### SUPPLIED ENTRIES
------------------------------

One subsystem of Ralstonia solanacearum GMI1000 (ModelSEED/ProjectNotebooks), a genome-scale metabolic model of Ralstonia pseudosolanacearum GMI1000: 11 reactions and 13 genes.
The model file names no subsystems; reactions are grouped by the subsystem or pathway that their identifiers have in BiGG, VMH, KEGG or MetaCyc.

1. (S)-Malate hydro-lyase, EC 4.2.1.2
   L-Malate ⇌ H2O + Fumarate  (cytosol)
   Genes: peg_4717 or peg_1955

2. isocitrate hydro-lyase, EC 4.2.1.3
   Isocitrate ⇌ cis-Aconitate + H2O  (cytosol)
   Genes: peg_3770 or peg_2003 or peg_3772

3. citrate hydro-lyase, EC 4.2.1.3, 4.2.1.4
   Citrate ⇌ cis-Aconitate + H2O  (cytosol)
   Genes: peg_3770 or peg_2003 or peg_3772

4. Isocitrate:NADP+ oxidoreductase (decarboxylating), EC 1.1.1.42
   NADP + Isocitrate ⇌ H+ + Oxalosuccinate + NADPH  (cytosol)
   Genes: peg_2490

5. Oxalosuccinate:NADP+ oxidoreductase (decarboxylating), EC 1.1.1.42, 4.1.1.-
   H+ + Oxalosuccinate → 2-Oxoglutarate + CO2  (cytosol)
   Genes: peg_2490

6. 2-Oxoglutarate:Thiamin diphosphate 2-oxidoreductase(decarboxylating, EC 1.2.4.2
   2-Oxoglutarate + H+ + TPP → 3-Carboxy-1-hydroxypropyl-ThPP + CO2  (cytosol)
   Genes: peg_1269 or peg_4802

7. 3-Carboxy-1-hydroxypropyl-ThPP:lipoamde, EC 1.2.4.2
   3-Carboxy-1-hydroxypropyl-ThPP + Lipoamide ⇌ TPP + S-Succinyldihydrolipoamide  (cytosol)
   Genes: peg_1269 or peg_4802

8. succinyl-CoA:enzyme N6-(dihydrolipoyl)lysine S-succinyltransferase, EC 2.3.1.61
   Dihydrolipoamide + Succinyl-CoA ⇌ CoA + S-Succinyldihydrolipoamide  (cytosol)
   Genes: peg_1270

9. Succinate:CoA ligase (ADP-forming), EC 6.2.1.5
   CoA + Succinate + ATP ⇌ ADP + Phosphate + Succinyl-CoA  (cytosol)
   Genes: peg_554 and peg_555

10. (S)-malate:NAD+ oxidoreductase, EC 1.1.1.299, 1.1.1.37
   NAD + L-Malate ⇌ NADH + H+ + Oxaloacetate  (cytosol)
   Genes: peg_1998

11. Citrate oxaloacetate-lyase ((pro-3S)-CH2COO- -> acetyl-CoA), EC 2.3.3.1, 2.3.3.16, 2.3.3.3
   Oxaloacetate + Acetyl-CoA + H2O → CoA + H+ + Citrate  (cytosol)
   Genes: peg_1991

Subsystem: Citrate cycle (TCA cycle)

------------------------------

Scan the listing above for the word "Succinyldihydrolipoamide" and copy every line that holds it.

   3-Carboxy-1-hydroxypropyl-ThPP + Lipoamide ⇌ TPP + S-Succinyldihydrolipoamide  (cytosol)
   Dihydrolipoamide + Succinyl-CoA ⇌ CoA + S-Succinyldihydrolipoamide  (cytosol)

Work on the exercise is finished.